Recorded data.
╭──
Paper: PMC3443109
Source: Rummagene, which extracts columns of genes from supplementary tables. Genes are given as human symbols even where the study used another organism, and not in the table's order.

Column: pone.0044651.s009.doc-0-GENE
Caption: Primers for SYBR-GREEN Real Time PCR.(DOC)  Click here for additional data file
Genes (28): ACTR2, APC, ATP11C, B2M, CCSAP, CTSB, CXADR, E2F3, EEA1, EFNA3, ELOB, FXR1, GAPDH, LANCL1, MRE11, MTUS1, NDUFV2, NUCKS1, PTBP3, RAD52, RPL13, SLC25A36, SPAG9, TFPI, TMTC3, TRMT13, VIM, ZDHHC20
╰──
Problem to solve. Restate word for word the lines running from the line that holds "Source: Rummagene, which" to the final line of the entries.

The answer.
Source: Rummagene, which extracts columns of genes from supplementary tables. Genes are given as human symbols even where the study used another organism, and not in the table's order.

Column: pone.0044651.s009.doc-0-GENE
Caption: Primers for SYBR-GREEN Real Time PCR.(DOC)  Click here for additional data file
Genes (28): ACTR2, APC, ATP11C, B2M, CCSAP, CTSB, CXADR, E2F3, EEA1, EFNA3, ELOB, FXR1, GAPDH, LANCL1, MRE11, MTUS1, NDUFV2, NUCKS1, PTBP3, RAD52, RPL13, SLC25A36, SPAG9, TFPI, TMTC3, TRMT13, VIM, ZDHHC20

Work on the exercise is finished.